Trading round the clock for 5 days a week and the enormous amount of money involved, Forex is the most liquid and largest market in the world today.

Experienced dealers have constant opportunities to take advantage of the high levels of volatility that occur on a daily basis. This volatility is the result of many different currencies being traded, which can bring a profit to those who understand the market.

With Forex, you can rest assured as we offer the advantage to our customers. We can help you access risks, so that you can profit, even when the market is struggling. We also allow highly leveraged trading with low margins required- thus making it more affordable to you. You’ll find some with no dealing commissions. We also help you decipher difficult terms like futures, options, spread betting, CFDs and more which will help you be a more savvy investor. These large minimum trade sizes are of value to any trader.

When you buy and sell on Forex, you will trade when you think the currency that you are buying is going to increase in value relative to the one that you are selling. Currencies are always priced in pairs, so a trade consists of one currency being bought while another is simultaneously sold.

If you have anticipated correctly, and the currency you buy does increase in value relative to another currency, you have to market the other currency back to lock in the profit. When a trader buys or sells a specific pair of currencies, he may not immediately sell or buy back the equivalent amount. This is called an open trade or an open position, and selling or buying back the equivalent amount is required to close the position.

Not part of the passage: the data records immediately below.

45. Glucuronate transport in via proton symport (in),3-hydroxy S-ibuprofen-glucuronide, periplasmatic (3HIBUPGLU_St2pp)
   3-hydroxy S-ibuprofen-glucuronide [periplasm] + H+ [periplasm] -> 3-hydroxy S-ibuprofen-glucuronide [cytosol] + H+ [cytosol]

46. beta-glucuronidase reaction product export,3-hydroxy S-ibuprofen, periplasmatic (3HIBUP_Stepp)
   3-hydroxy S-ibuprofen [cytosol] -> 3-hydroxy S-ibuprofen [periplasm]

47. 3-hydroxy S-ibuprofen diffusion extracellular to periplasm (3HIBUP_Stex)
   3-hydroxy S-ibuprofen [extracellular space] <-> 3-hydroxy S-ibuprofen [periplasm]

48. beta-glucuronidase reaction product export 3-methoxy-acetaminophen, periplasmatic (3MEACMPtepp)
   3-methoxy-acetaminophen [cytosol] -> 3-methoxy-acetaminophen [periplasm]

49. 3-methoxy-acetaminophen diffusion extracellular to periplasm (3MEACMPtex)
   3-methoxy-acetaminophen [extracellular space] <-> 3-methoxy-acetaminophen [periplasm]

50. 3-Hydroxy Carbamazepine Glucuronide diffusion extracellular to periplasm (3OH_CBZ_GLCtex)
   3-Hydroxy Carbamazepine Glucuronide [extracellular space] <-> 3-Hydroxy Carbamazepine Glucuronide [periplasm]

51. Glucuronate transport in via proton symport 3-Hydroxy Carbamazepine Glucuronide, periplasmatic (3OH_CBZ_GLCt2pp)
   3-Hydroxy Carbamazepine Glucuronide [periplasm] + H+ [periplasm] -> 3-Hydroxy Carbamazepine Glucuronide [cytosol] + H+ [cytosol]

52. beta-glucuronidase reaction product export 3-Hydroxycarbamazepine, periplasmatic (3OH_CBZtepp)
   3-Hydroxycarbamazepine [cytosol] -> 3-Hydroxycarbamazepine [periplasm]

53. 3-Hydroxycarbamazepine diffusion extracellular to periplasm (3OH_CBZtex)
   3-Hydroxycarbamazepine [extracellular space] <-> 3-Hydroxycarbamazepine [periplasm]

54. 3-Hydroxydesloratadine Glucuronide diffusion extracellular to periplasm (3OH_DLOR_GLCtex)
   3-Hydroxydesloratadine Glucuronide [extracellular space] <-> 3-Hydroxydesloratadine Glucuronide [periplasm]

55. Glucuronate transport in via proton symport 3-Hydroxydesloratadine Glucuronide, periplasmatic (3OH_DLOR_GLCt2pp)
   3-Hydroxydesloratadine Glucuronide [periplasm] + H+ [periplasm] -> 3-Hydroxydesloratadine Glucuronide [cytosol] + H+ [cytosol]

56. beta-glucuronidase reaction product export 3-Hydroxydesloratadine, periplasmatic (3OH_DLORtepp)
   3-Hydroxydesloratadine [cytosol] -> 3-Hydroxydesloratadine [periplasm]

57. 3-Hydroxydesloratadine diffusion extracellular to periplasm (3OH_DLORtex)
   3-Hydroxydesloratadine [extracellular space] <-> 3-Hydroxydesloratadine [periplasm]

58. 3-Hydroxy N-Desethylamiodarone Glucuronide (3-Hydroxy_MDEA_Glc) (M15) diffusion extracellular to periplasm (3OH_MDEA_GLCtex)
   3-Hydroxy N-Desethylamiodarone Glucuronide (3-Hydroxy_MDEA_Glc) (M15) [extracellular space] <-> 3-Hydroxy N-Desethylamiodarone Glucuronide (3-Hydroxy_MDEA_Glc) (M15) [periplasm]

59. Glucuronate transport in via proton symport 3-Hydroxy N-Desethylamiodarone Glucuronide (3-Hydroxy_MDEA_Glc) (M15), periplasmatic (3OH_MDEA_GLCt2pp)
   3-Hydroxy N-Desethylamiodarone Glucuronide (3-Hydroxy_MDEA_Glc) (M15) [periplasm] + H+ [periplasm] -> 3-Hydroxy N-Desethylamiodarone Glucuronide (3-Hydroxy_MDEA_Glc) (M15) [cytosol] + H+ [cytosol]

60. beta-glucuronidase reaction product export 3-Hydroxy N-Desethylamiodarone (3-Hydroxy_MDEA) (M8), periplasmatic (3OH_MDEAtepp)
   3-Hydroxy N-Desethylamiodarone (3-Hydroxy_MDEA) (M8) [cytosol] -> 3-Hydroxy N-Desethylamiodarone (3-Hydroxy_MDEA) (M8) [periplasm]

61. 3-Hydroxy N-Desethylamiodarone (3-Hydroxy_MDEA) (M8) diffusion extracellular to periplasm (3OH_MDEAtex)
   3-Hydroxy N-Desethylamiodarone (3-Hydroxy_MDEA) (M8) [extracellular space] <-> 3-Hydroxy N-Desethylamiodarone (3-Hydroxy_MDEA) (M8) [periplasm]

62. 3-Hydroxymorphinan O-Glucuronide diffusion extracellular to periplasm (3OH_MXN_GLCtex)
   3-Hydroxymorphinan O-Glucuronide [extracellular space] <-> 3-Hydroxymorphinan O-Glucuronide [periplasm]

63. Glucuronate transport in via proton symport 3-Hydroxymorphinan O-Glucuronide, periplasmatic (3OH_MXN_GLCt2pp)
   3-Hydroxymorphinan O-Glucuronide [periplasm] + H+ [periplasm] -> 3-Hydroxymorphinan O-Glucuronide [cytosol] + H+ [cytosol]

64. beta-glucuronidase reaction product export 3-Hydroxymorphinan, periplasmatic (3OH_MXNtepp)
   3-Hydroxymorphinan [cytosol] -> 3-Hydroxymorphinan [periplasm]

65. 3-Hydroxymorphinan diffusion extracellular to periplasm (3OH_MXNtex)
   3-Hydroxymorphinan [extracellular space] <-> 3-Hydroxymorphinan [periplasm]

Currencies are quoted as follows: The first currency in the pair is the “base”. The second is the “counter” or “quote” currency. The US Dollar is most often considered the base currency, and quote or counter currency is measured by the value of the US dollar. The exceptions to this are the Euro, the British Pound Sterling, and the Australian Dollar.

There is a bid price and an ask price. The price at which the trader is willing to buy the base currency is called the bid price. The ask price is what is offered by the market to sell the base currency and buy your counter currency in exchange.

The amount between the bidding and asking price is called the spread. The price of establishing a position is determined by this amount. Costs are always quoted with the final digit referred to as a “point”, or a “pip”.